Once you have read the data below, write it all out exactly.
[Start of section]
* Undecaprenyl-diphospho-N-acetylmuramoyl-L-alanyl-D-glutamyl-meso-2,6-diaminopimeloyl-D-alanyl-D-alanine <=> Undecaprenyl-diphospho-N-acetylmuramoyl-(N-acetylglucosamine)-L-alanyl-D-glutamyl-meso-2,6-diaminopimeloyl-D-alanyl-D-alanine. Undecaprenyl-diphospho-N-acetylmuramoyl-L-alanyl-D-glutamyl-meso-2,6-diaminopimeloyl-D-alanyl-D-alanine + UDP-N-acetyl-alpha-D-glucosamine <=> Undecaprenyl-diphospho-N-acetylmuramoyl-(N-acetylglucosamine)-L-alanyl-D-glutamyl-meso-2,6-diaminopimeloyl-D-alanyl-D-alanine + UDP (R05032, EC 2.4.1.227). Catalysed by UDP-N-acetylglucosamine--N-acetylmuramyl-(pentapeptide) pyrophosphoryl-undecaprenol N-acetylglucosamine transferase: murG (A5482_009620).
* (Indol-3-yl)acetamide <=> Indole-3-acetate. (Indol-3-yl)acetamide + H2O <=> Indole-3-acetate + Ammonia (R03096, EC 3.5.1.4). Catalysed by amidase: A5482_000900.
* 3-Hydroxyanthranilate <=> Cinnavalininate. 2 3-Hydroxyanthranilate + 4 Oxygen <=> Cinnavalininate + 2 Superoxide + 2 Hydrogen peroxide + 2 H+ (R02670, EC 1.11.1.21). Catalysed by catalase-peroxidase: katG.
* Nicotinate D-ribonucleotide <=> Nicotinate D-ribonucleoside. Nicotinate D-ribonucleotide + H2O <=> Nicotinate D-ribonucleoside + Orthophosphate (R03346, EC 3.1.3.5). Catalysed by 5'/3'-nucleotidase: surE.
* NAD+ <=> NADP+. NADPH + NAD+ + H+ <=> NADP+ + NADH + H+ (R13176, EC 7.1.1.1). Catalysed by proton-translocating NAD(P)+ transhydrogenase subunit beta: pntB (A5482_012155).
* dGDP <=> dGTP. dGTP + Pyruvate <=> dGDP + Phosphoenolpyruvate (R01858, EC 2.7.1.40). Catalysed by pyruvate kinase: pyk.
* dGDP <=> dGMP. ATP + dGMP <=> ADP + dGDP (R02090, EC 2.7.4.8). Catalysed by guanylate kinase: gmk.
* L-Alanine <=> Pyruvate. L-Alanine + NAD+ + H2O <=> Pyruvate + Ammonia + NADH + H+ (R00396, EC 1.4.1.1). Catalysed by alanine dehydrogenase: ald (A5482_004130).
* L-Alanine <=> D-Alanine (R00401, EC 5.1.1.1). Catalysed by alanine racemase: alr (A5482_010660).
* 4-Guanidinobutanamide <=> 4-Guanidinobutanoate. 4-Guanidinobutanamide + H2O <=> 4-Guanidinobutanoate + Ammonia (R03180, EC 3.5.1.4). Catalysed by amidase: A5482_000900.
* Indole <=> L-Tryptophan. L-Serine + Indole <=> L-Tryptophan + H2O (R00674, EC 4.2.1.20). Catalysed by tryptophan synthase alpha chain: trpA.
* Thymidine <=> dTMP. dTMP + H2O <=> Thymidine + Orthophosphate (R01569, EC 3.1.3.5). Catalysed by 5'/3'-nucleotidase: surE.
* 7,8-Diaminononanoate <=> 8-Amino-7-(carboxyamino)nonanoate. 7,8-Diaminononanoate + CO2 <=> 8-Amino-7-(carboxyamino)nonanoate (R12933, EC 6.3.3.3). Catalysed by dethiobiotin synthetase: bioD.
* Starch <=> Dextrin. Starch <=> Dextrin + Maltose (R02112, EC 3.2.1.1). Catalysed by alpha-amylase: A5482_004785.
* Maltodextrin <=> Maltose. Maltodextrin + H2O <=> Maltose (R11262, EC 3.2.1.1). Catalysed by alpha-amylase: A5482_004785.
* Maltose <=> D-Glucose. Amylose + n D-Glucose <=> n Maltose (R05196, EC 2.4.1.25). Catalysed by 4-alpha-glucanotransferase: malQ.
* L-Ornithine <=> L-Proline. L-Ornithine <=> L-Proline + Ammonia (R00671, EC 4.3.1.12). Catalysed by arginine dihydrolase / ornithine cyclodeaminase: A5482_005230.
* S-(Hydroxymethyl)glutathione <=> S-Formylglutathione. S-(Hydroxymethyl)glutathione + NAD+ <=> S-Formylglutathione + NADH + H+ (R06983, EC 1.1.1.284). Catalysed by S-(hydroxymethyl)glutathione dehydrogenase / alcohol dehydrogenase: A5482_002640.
[End of section]
* [Written reply]:
* Undecaprenyl-diphospho-N-acetylmuramoyl-L-alanyl-D-glutamyl-meso-2,6-diaminopimeloyl-D-alanyl-D-alanine <=> Undecaprenyl-diphospho-N-acetylmuramoyl-(N-acetylglucosamine)-L-alanyl-D-glutamyl-meso-2,6-diaminopimeloyl-D-alanyl-D-alanine. Undecaprenyl-diphospho-N-acetylmuramoyl-L-alanyl-D-glutamyl-meso-2,6-diaminopimeloyl-D-alanyl-D-alanine + UDP-N-acetyl-alpha-D-glucosamine <=> Undecaprenyl-diphospho-N-acetylmuramoyl-(N-acetylglucosamine)-L-alanyl-D-glutamyl-meso-2,6-diaminopimeloyl-D-alanyl-D-alanine + UDP (R05032, EC 2.4.1.227). Catalysed by UDP-N-acetylglucosamine--N-acetylmuramyl-(pentapeptide) pyrophosphoryl-undecaprenol N-acetylglucosamine transferase: murG (A5482_009620).
* (Indol-3-yl)acetamide <=> Indole-3-acetate. (Indol-3-yl)acetamide + H2O <=> Indole-3-acetate + Ammonia (R03096, EC 3.5.1.4). Catalysed by amidase: A5482_000900.
* 3-Hydroxyanthranilate <=> Cinnavalininate. 2 3-Hydroxyanthranilate + 4 Oxygen <=> Cinnavalininate + 2 Superoxide + 2 Hydrogen peroxide + 2 H+ (R02670, EC 1.11.1.21). Catalysed by catalase-peroxidase: katG.
* Nicotinate D-ribonucleotide <=> Nicotinate D-ribonucleoside. Nicotinate D-ribonucleotide + H2O <=> Nicotinate D-ribonucleoside + Orthophosphate (R03346, EC 3.1.3.5). Catalysed by 5'/3'-nucleotidase: surE.
* NAD+ <=> NADP+. NADPH + NAD+ + H+ <=> NADP+ + NADH + H+ (R13176, EC 7.1.1.1). Catalysed by proton-translocating NAD(P)+ transhydrogenase subunit beta: pntB (A5482_012155).
* dGDP <=> dGTP. dGTP + Pyruvate <=> dGDP + Phosphoenolpyruvate (R01858, EC 2.7.1.40). Catalysed by pyruvate kinase: pyk.
* dGDP <=> dGMP. ATP + dGMP <=> ADP + dGDP (R02090, EC 2.7.4.8). Catalysed by guanylate kinase: gmk.
* L-Alanine <=> Pyruvate. L-Alanine + NAD+ + H2O <=> Pyruvate + Ammonia + NADH + H+ (R00396, EC 1.4.1.1). Catalysed by alanine dehydrogenase: ald (A5482_004130).
* L-Alanine <=> D-Alanine (R00401, EC 5.1.1.1). Catalysed by alanine racemase: alr (A5482_010660).
* 4-Guanidinobutanamide <=> 4-Guanidinobutanoate. 4-Guanidinobutanamide + H2O <=> 4-Guanidinobutanoate + Ammonia (R03180, EC 3.5.1.4). Catalysed by amidase: A5482_000900.
* Indole <=> L-Tryptophan. L-Serine + Indole <=> L-Tryptophan + H2O (R00674, EC 4.2.1.20). Catalysed by tryptophan synthase alpha chain: trpA.
* Thymidine <=> dTMP. dTMP + H2O <=> Thymidine + Orthophosphate (R01569, EC 3.1.3.5). Catalysed by 5'/3'-nucleotidase: surE.
* 7,8-Diaminononanoate <=> 8-Amino-7-(carboxyamino)nonanoate. 7,8-Diaminononanoate + CO2 <=> 8-Amino-7-(carboxyamino)nonanoate (R12933, EC 6.3.3.3). Catalysed by dethiobiotin synthetase: bioD.
* Starch <=> Dextrin. Starch <=> Dextrin + Maltose (R02112, EC 3.2.1.1). Catalysed by alpha-amylase: A5482_004785.
* Maltodextrin <=> Maltose. Maltodextrin + H2O <=> Maltose (R11262, EC 3.2.1.1). Catalysed by alpha-amylase: A5482_004785.
* Maltose <=> D-Glucose. Amylose + n D-Glucose <=> n Maltose (R05196, EC 2.4.1.25). Catalysed by 4-alpha-glucanotransferase: malQ.
* L-Ornithine <=> L-Proline. L-Ornithine <=> L-Proline + Ammonia (R00671, EC 4.3.1.12). Catalysed by arginine dihydrolase / ornithine cyclodeaminase: A5482_005230.
* S-(Hydroxymethyl)glutathione <=> S-Formylglutathione. S-(Hydroxymethyl)glutathione + NAD+ <=> S-Formylglutathione + NADH + H+ (R06983, EC 1.1.1.284). Catalysed by S-(hydroxymethyl)glutathione dehydrogenase / alcohol dehydrogenase: A5482_002640.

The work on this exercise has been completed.